The Industrial Revolution - a Regency History guide

Today sees another guest post by my husband, Andrew Knowles.

The Industrial Revolution

In 1712, two years before a portly German prince arrived from Hanover to become George I, Thomas Newcomen (1664-1729) installed an innovative water pump at a mine in Staffordshire. Newcomen’s device, the first commercially successful steam engine, solved a practical problem of extracting floodwater from mines. It also began the era of technological development we refer to as the Industrial Revolution.

A working replica of Newcomen's steam engine  at the Black Country Living Museum, Dudley
A working replica of Newcomen's steam engine
at the Black Country Living Museum, Dudley
Harnessing the new source of power

Such was the success of Newcomen’s steam engine that hundreds were built over the next hundred years and it would be half a century before the design was significantly improved on. In the 1770s, Scottish engineer James Watt (1736-1819) dramatically improved the engine’s efficiency. He went into partnership with Matthew Boulton (1728-1809) to manufacture the machines, making him immensely wealthy.

'Old Bess' engine by Boulton and Watt  built in 1777 - in the   Science Museum, London
'Old Bess' engine
by Boulton and Watt (1777)
 in the Science Museum, London
By 1800 steam engines powered a host of industries including mining and manufacturing.
The next major innovation was using steam to power a vehicle. Early models were developed in the 1780s and 90s but the first full-size engine was constructed by Richard Trevithick (1771-1833).

The coming of the railways

On 21 February 1804, Trevithick's engine made the world’s first steam-driven railway journey, pulling a train in South Wales.

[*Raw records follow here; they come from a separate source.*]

# L1TD1

Organism: Homo sapiens
Source: CM4AI KOLF21J CRISPRi Gene Perturbation Atlas, Harmonizome

Up-regulated genes (229):
ABCB11, ABR, AGXT2, AMBN, AMBP, ANAPC5, ANGPTL5, ATP13A4, ATP6V0D2, ATP6V1D, AVP, AVPR1A, BICD2, BSCL2, BTBD16, BTK, C11orf16, C1GALT1C1L, C1orf105, C1orf141, C1QTNF9B, C2orf66, C6orf58, CALCR, CALHM3,
CASP5, CATSPER3, CATSPERH, CCDC166, CCDC190, CCDC22, CCDC27, CCR7, CCR9, CDH19, CDH26, CDK5RAP1, CDKN2D, CELA2A, CEP85, CFAP157, CFAP276, CFAP300, CIDEA, CLDN22, CLRN2, CNTN6, COL17A1, CPSF4L, CRYBB1,
CRYGA, CST4, CST7, CSTA, CTXND1, CYP4A22, CYSLTR1, DERPC, DMTN, DNAI7, DNAJC22, DNASE1L2, DTNA, EDN2, EIF4E1B, ENG, EPCIP, EPO, FADS6, FAM187B, FBXO25, FGL2, FOXA1, FOXD1, GABRA6,
GAS2L2, GAST, GH2, GJB1, GJD2, GPX6, GUCY2F, HBA2, HMGCLL1, HMX3, HNF1B, HNF4A, HOPX, HORMAD1, HRCT1, HRG, IDH3G, IFNLR1, IL19, IL33, INSM1, KCMF1, KCNA1, KLK10, KLK11,
KPNB1, KRABD1, KRT15, KRT24, KRTAP13-4, LGI4, LIPK, LMNTD1, LMOD2, LMX1B, LRRN4CL, METTL24, MFAP5, MLKL, MRPL17, MSANTD1, MTMR3, MYBPC3, MYDGF, MYH4, MYH9, MYL10, MYO16, NAP1L1, NAPSA,
NEUROG3, NHERF4, NLRP1, NMUR1, NPIPB11, NPIPB8, NT5DC4, NUDT12, NUTM2A, NXNL1, NXPE1, OC90, OR2J3, OR3A1, OR4N2, OR56B4, PADI3, PAPOLB, PARP14, PAX6, PCYOX1, PHKB, PLA1A, PODN, POU3F2,
PPP1R3G, PRB3, PTGER1, RBBP8NL, RFPL3, RGR, RHCG, RIF1, RLN3, RNF225, RORA, RPEL1, RPL6, RTL10, S100B, SAG, SAGE1, SCN1B, SEPTIN14, SH2D6, SIDT2, SKAP2, SLC11A1, SLC13A1, SLC22A17,
SLC23A3, SLC25A31, SLC26A1, SLC27A4, SLC2A12, SLC35G6, SLC39A5, SLC52A1, SLC9A3, SLCO1C1, SMCO3, SMIM30, SMIM31, SMIM47, SOWAHB, SPATA3, SPDYE11, SPRR2F, STARD3NL, SYAP1, SYT11, TAAR2, TAL2, TBATA, TBC1D28,
TBX5, TCEA3, TEKT5, TERF1, TEX12, TEX29, TGM7, TIGD5, TKTL2, TMEM115, TMEM121, TMEM184A, TMEM33, TMIGD3, TPSB2, TRIM75, TRPM2, TXLNG, TXNIP, UQCC4, UTS2R, WNT10B, XCL1, XCR1, XRN1,
YEATS4, ZNF586, ZNF778, ZNF827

The first railway opened to the public was the Liverpool and Manchester Railway, opened in 1830. The previous year they organised the Rainhill Trials, won by Robert Stephenson’s Rocket, securing him the contract to build engines for the new railway.

By 1837, when Queen Victoria came to the throne, steam railways were being built across the world, and steam engines were being put to many different uses.

Steam train on Watercress Line in Alton, Hampshire
Steam train on Watercress Line in Alton, Hampshire
Iron smelting and Ironbridge

Ironbridge Gorge, Shropshire, has been awarded World Heritage Site status because of its key role in the Industrial Revolution.

Here, in 1709, Abraham Darby (1678-1717) was the first person to smelt iron in a furnace powered by coke, rather than charcoal. Using coke, made from coal which was locally abundant, removed the reliance on wood, an increasingly scarce resource. It also meant much more iron could be produced. Coalbrookedale, where Darby was working, became a centre of innovation and industry for decades.

In 1779, the world’s first iron bridge was completed, crossing the gorge. The iron bridge is now a monument to the Industrial Revolution.

Mechanisation of the textile industry

During the seventeenth century, cotton fabric became increasingly popular. Lighter and easier to wash than wool, cotton garments were initially imported from India while domestic spinning and weaving industries developed slowly, the work carried out by hand, typically in homes.

James Hargreaves (1720-1778) and Richard Arkwright (1732-1792) both introduced mechanisation to the cotton industry in the 1760s. Hargreaves invented the Spinning Jenny while Arkwright created the Water Frame.

Arkwright built ‘manufactories’ to house his machines and employed hundreds of unskilled workers to operate them. He also took advantage of steam power, using a Watts engine to pump the water that drove his machines.

By the 1790s, Britain was producing over a million cotton garments a year. Reaction against increased mechanisation included the Luddite riots of 1811-1813, where many machines were destroyed by workers who felt threatened by new technology.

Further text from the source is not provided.